Liputan6.com, Jakarta - Menteri Keuangan Sri Mulyani Indrawati mengakui sinkronisasi anggaran antara pemerintah pusat dan daerah menjadi tantangan berat bagi kementeriannya dan juga Badan Perencanaan Pembangunan Nasional (Bappenas). Sebab, butuh proses panjang untuk menemui kesepakatan antara kedua pihak untuk menentukan anggaran.

Dia mencontohkan, untuk menentukan anggaran Bappenas sendiri telah melakukan musyawarah rencana pembangunan (musrembang) daerah.

Belum lagi ada juga musrembang pusat serta dokumen penganggaran. Kemudian Kementerian Lembaga (K/L) sendiri telah mendesain perencanaan penganggarannya.

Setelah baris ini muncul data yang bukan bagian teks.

SEC22A, TBL1Y, AZI2, BAG3, PURB, MRPS18B, SERTAD2, SYNE3, POFUT4, PAQR7, SEMA3A, DLL3, ADAM8, GPR37, TMEM255A, TMEM14C, NFAT5, TAPBP, TSC22D2, IMPDH1, PPP1CB, KHK, GPATCH4, GRB10, BAIAP2,
C1S, SPAG1, FHL1, C6orf141, PRKX, MAP1B, RGL1, IRF6, NPM2, SMIM8, ALKBH5, PABPC1, PPP1R3F, GALK2, SLC2A1, CMAS, RPS27A, SET, LGALS3, GDF15, OSTM1, OVOL1, EFNA5, AKR1A1, SOD2,
SLCO3A1, UBE2S, ATG12, PLEKHA3, TRIM6, DIP2B, KIF2C, PHTF1, TMED10, FN1, KCNK1, PTMA, CFLAR, SLC16A2, NSMF, HROB, INTS5, TLK1, ADD1, TREX2, ACOX1, SECISBP2, YTHDF1, PABIR2, DNER,
JUN, TSN, SERPINA1, SEMA4A, GPAM, RRBP1, IDS, RPL9, MFAP1, MT1M, CKAP4, GTF2H1, MATN2, KIF14, RPL19, FANCD2, FADS1, MALL, GBP5, USP24, FKBP1A, ABL2, FGD6, N4BP3, LPXN,
BANK1, USP37, TPM1, STAT2, RRAD, ERMARD, ESM1, N4BP1, C18orf32, TRIM25, NPTX1, PREB, MAPK6, TMEM260, PTGS2, STX6, CHTF18, KIF9, MAIP1, MAP3K3, TBXAS1, CUL3, ZC3HAV1, MOB3C, PARP12,
EFEMP1, SUSD4, PPP2R5B, CLCN7, KRR1, PI3, IFITM1, MXD1, AP2B1, PAFAH1B1, HERPUD1, NUP62, IMPACT, AKAP13, DNAJC3, UBE2C, BCLAF1, PDHA1, PTK2, ARL6IP6, KCTD10, TRAIP, SFTPC, YWHAQ, TUBB2A,
HLA-F, IZUMO4, FRMD6, NCOA4, DNAJC8, REEP4, PSME2, TOPBP1, EEF1A1, CRP, DPH3, GAPDH, RPS6KA4, PODXL, ROBO4, WDR4, FTH1, LDAF1, CLEC2B, BASP1, SSRP1, AC012652.1, NUTF2, DYNLL2, TMPO,
TRIM28, HLA-G, NFE2, JARID2, SLC12A5, SYTL2, PSMC5, CCN3, TMEM41B, PPM1B, SRPRB, FOXN3, HOMER3, FTMT, COMMD4, PSMB8, CDR2, RER1, CEBPB, MCL1, ANKRD10, PLAAT2, NDUFB10, SOAT1, DDX5,
PXDN, TRMT5, GCNT3, NUDT21, PYCR3, SIRPA, BCAS4, PAK6, CCDC14, DNAJB9, ATP6AP2, TBC1D31, DLG2, COL16A1, GNL1, MED22, PCLAF, ENTPD6, SERPINB7, MTFR2, ARL5B, INPP5K, PCYOX1L, FANCI, SRBD1,
RPS6KA3, MT2A, DNMT3B, SAMD9, GART, PIGM, ST3GAL6, POLK, LYST, DPH6, AMZ2, PRC1, EPB41L5, KLHL2, CCL20, PPP3CC, RTP4, UBALD1, MLLT11, ISG20, ETFB, TBC1D19, ARFGEF1, TMEM9B, TRIM13,
ZNF334, NXT2, CDCA7, AURKA, TFPI2, DLX2, RBBP6, ANKS1B, MX1, TTF2, WDR1, SCP2, TOP2A, HIVEP1, ITGB5, DNAJB6, JMJD4, HSPA5, ACTR3, MMP3, PBK, RBMS3, RPS13, NOG, PPP2R2A,
CEPT1, FGA, PORCN, HCFC2, SOCS1, SLC4A4, CCDC90B, FAM107B, CD69, SLC35H1, CTSV, FGFBP1, NT5E, TMC4, SNHG8, MAN2B2, PCDH7, SEMA7A, RAD51AP1, MGLL, PFKFB4, CERK, ASRGL1, MARCHF4, FAU,
FBF1, COX18, DUSP3, FAM234B, MARCKS, GTPBP1, NECTIN3, GALNT3, POMGNT2, PTX3, DEPDC1, DAZAP2, LMO2, MSI1, DDHD2, SGPP1, CDK5RAP2, NPL, KIF15, COLGALT2, MT1E, SPHK1, PLA2G7, PPARG, H2AZ2,
FGF5, PPP2CA, B2M, NLE1, SVBP, MAEA, RTCA, FZD4, SPAST, EPHA7, WDR33, KCTD8, NCK1, TGOLN2, COTL1, NSMCE2, LNPEP, ZNF430, IK, MYD88, SLC52A3, VCP, OLFM1, PBX3, BRCA1,
NHP2, TCAIM, RAD18, RBFOX2, PACSIN2, FZD5, ZBTB47, GGA2, PAK2, GNPAT, YIPF5, SAFB, XRCC1, IL6ST, SP3, ERGIC2, LYRM2, SLC38A5, SPTLC1, P4HA2, BUB1, ATP1B1, RPL13A, ATP2A2, TMEM154,
COL5A1, YY1, SLC20A2, CDKL5, TRIM21, MRPS24, SMAD4, IFIH1, UTP18, UST, NDEL1, HMGCS1, CAD, RPS15A, LTF, RIPPLY3, LRATD1, EDF1, ESCO2, PKIA, RAB31, ZNF586, IFT57, SPINK6, SLC12A2,
UBE2I, MT1A, RAD54L, WDR5B, OMA1, ZFYVE21, PSMD5, TMEM35A, KMO, SHMT1, MTMR6, RND3, CCNE2, SPHAR, ANP32A, THAP2, PARP14, HBG2, PDHX, TMEM129, SMAD1, CD46, PRUNE1, HMMR, P4HB,
NCF2, PTTG2, PEBP1, CDC42EP4, API5, DIPK1A, PITX1, AZGP1, LARP1, APOL2, DNAJA1, DIDO1, MGAT3, ELF2, DYNC2I2, SLC45A3, NFIB, MECP2, XRN1, PDSS2, OXTR, RHOU, EGR1, DHX36, SLC4A7,
CCL26, REC8, WSB2, TNC, PIK3CA, CPNE8, NDUFB5, F2RL1, SLC29A1, LAMP2, PCDH20, TIMP1, STC2, CDC42SE2, IL6R, RPL35A, CYREN, CXCL10, TSPAN9, ANKRD53, CDH11, SYNE1, CLTRN, GPX1, GFPT2,
NIPSNAP2, UBP1, TRIM47, KCNQ1, TOM1, ALDH18A1, PDE4DIP, PSPH, ZMYND19, MATR3, BATF2, CRYZL1, SYNGR3, ZFHX4, ABI2, GTF2B, ZNF544, TEX30, ACBD5, PARP8, BNIP3, NAPB, CENPI, HASPIN, TMEM131,
HSD17B6, NFKBIA, NDC1, TROAP, MRAS, GBP2, LMO4, RASSF5, ZHX1, IRF5, UBE2Q2, RPS11, SAA1, GC, ALYREF, PRDX1, PRMT2IP, LBR, DDIT4, XRCC4, RECK, PDCD2L, GLIS3, KIF23, PKIB,
OASL, NXT1, MEST, CLDN11, AIM2, KRT34, ZCCHC2, ADAR, RPL34, PTPRZ1, FOLR3, FBXO36, USP6, RASSF2, PRMT1, KDM5A, CDC14B, KIAA1191, TNIP2, UBL3, ANKFY1, RPS3, SERTAD4, RASGRP3, CCN2,
ADIPOR2, ATF5, IL1RAP, CETN3, DKC1, CENPN, CREB5, AP1S2, TRAF3IP2, DEPP1, GID4, EIF5A2, CENPQ, EIF1AX, GMPR, ZNF185, TRPT1, FAABTP, SAYSD1, TICRR, KLF4, SPG7, LAMB3, GNS, INPP4B,
PIP4K2A, FN3KRP, DCUN1D5, ADNP, CXCL8, CDC7, NR1D1, SRD5A1, PIK3CB, SP5, SLC48A1, PNO1, GBP3, MYBL1, CA12, SNAP23, STYK1, TDRKH, DYNLT1, CYRIB, PRPS2, TENT5A, RNF182, ARHGEF9, AKR1C4,
ID2, NUP210, C1D, IL6, CCNE1, PRRG1, SLC22A4, CTH, CEACAM1, COMMD10, RPAP1, ENTPD7, GAS6, BDKRB1, HERC5, GBA1, MXI1, CPAP, DDOST, RFC4, GHR, SSX2IP, EEF1G, RAB27B, EZH1,
MCM8, ARL5A, RPS4X, FASN, CDH1, SPON2, CLDN12, PLOD2, TEDC1, KLHL9, TGM2, GNA13, ASGR1, ACYP1, CDT1, OGT, CLIC4, RPS18, EPB41L4B, HMGB3, GPR180, C5orf34, PTPRR, MTMR4, MIGA1,
CEP43, MAPK1, NXPE3, WDHD1, RPS6, EPHA3, YIPF4, PLEKHA4, EGR2, KLHL21, MARCHF2, METTL9, SRP72, PACSIN1, ABHD17C, HMGB2, KIAA0513, TCF19, COL3A1, HPSE, RPL27, TNFSF10, PNPT1, SLC25A11, STOM,
AHNAK2, NMI, NOC3L, RNF185, IFIT5, PSMB9, GPR87, GCHFR, FBL, WDFY1, MILR1, TMEM41A, SNX21, SERPINE2, RRM2, RMI1, PNMA1, HOXA9, LYSMD2, E2F2, TMEM38B, TGFBI, FBRS, ZNF165, ZFP36L1,
DTYMK, PIP4P2, MRPL11, NT5DC2, CTSB, CDK20, SASS6, CENPA, RBSN, TET3, ERRFI1, PAQR5, LIG3, ARHGAP21, HDAC2, FIS1, USP15, MMAA, PRR11, LAGE3, TK2, UAP1, CCDC126, SECTM1, TARBP2,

"Mempertemukan mereka adalah suatu pekerjaan 1 tahun anggaran itu luar biasa. Jadi untuk 2021 kita mulai Februari lalu, melakukan itu tadi. Karena kena covid pasti akan ada disrupsi. Namun kita coba untuk melakukan," kata dia di Ruang Komisi XI DPR RI, Jakarta, Selasa (23/6).

Untuk itu, Kementerian Keuangan dan Bappenas menerapkan kebijakan, di mana K/L di pusat tidak akan dizinkan untuk mengajuan penganggaran program jika tidak mendapatkan tanda tangan dari pemerintah daerah atau masyarakat yang menjadi sasaran dari program tersebut.

"Sekarang tidak boleh K/L menganggarkan kalau sampai masyarakat atau daerahnya tidak menerima," ujar Sri Mulyani.

Saksikan Video Pilihan di Bawah Ini:


Temuan BPK

Gedung BPK RI. (Liputan6.com/Yoppy Renato)

Sebelumnya, berdasarkan temuan Badan Pemeriksa Keuangan (BPK) sering muncul banyak KL meminta anggaran yang kemudian itu digunakan untuk diserahkan kepada masyarakat atau pemerintah daerah.

Namun pada saat diserahkan, pihak daerah tidak mau menerima karena tidak sesuai kebutuhan.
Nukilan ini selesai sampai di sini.